■ What to produce
Copy exactly the stretch of data below from the line with "Gene set: MP_HYPOVOLEMIA" through the line with "- mmu-miR-204-5p", including both of those lines.

■ Extracted data

Organism: Mus musculus
Source: MSigDB 2026.2.Mm, Mammalian Phenotype Ontology

Members (5):
Tgfb1 Npr3 Nr3c2 Clcnkb Aip

Gene set: MP_HYPOVOLEMIA
an abnormally decreased amount of space occupied by blood in the vessels
Exact source: MP:0010128
# beta-carotene metabolic process (GO:1901810)

Organism: Mus musculus
Source: miEAA, GO Annotations indirect mature

microRNAs (5):
- mmu-miR-343
- mmu-miR-204-5p
- mmu-miR-712-5p
- mmu-miR-3473c
- mmu-miR-211-5p
Organism: Mus musculus
Source: miEAA, miRWalk Pathways mature

microRNAs (6):
mmu-miR-340-5p, mmu-miR-17-5p, mmu-miR-24-3p, mmu-miR-15a-5p, mmu-miR-301b-3p, mmu-miR-181a-5p

microRNA set: P04395 Vasopressin synthesis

■ Result for this task
Gene set: MP_HYPOVOLEMIA
an abnormally decreased amount of space occupied by blood in the vessels
Exact source: MP:0010128
# beta-carotene metabolic process (GO:1901810)

Organism: Mus musculus
Source: miEAA, GO Annotations indirect mature

microRNAs (5):
- mmu-miR-343
- mmu-miR-204-5p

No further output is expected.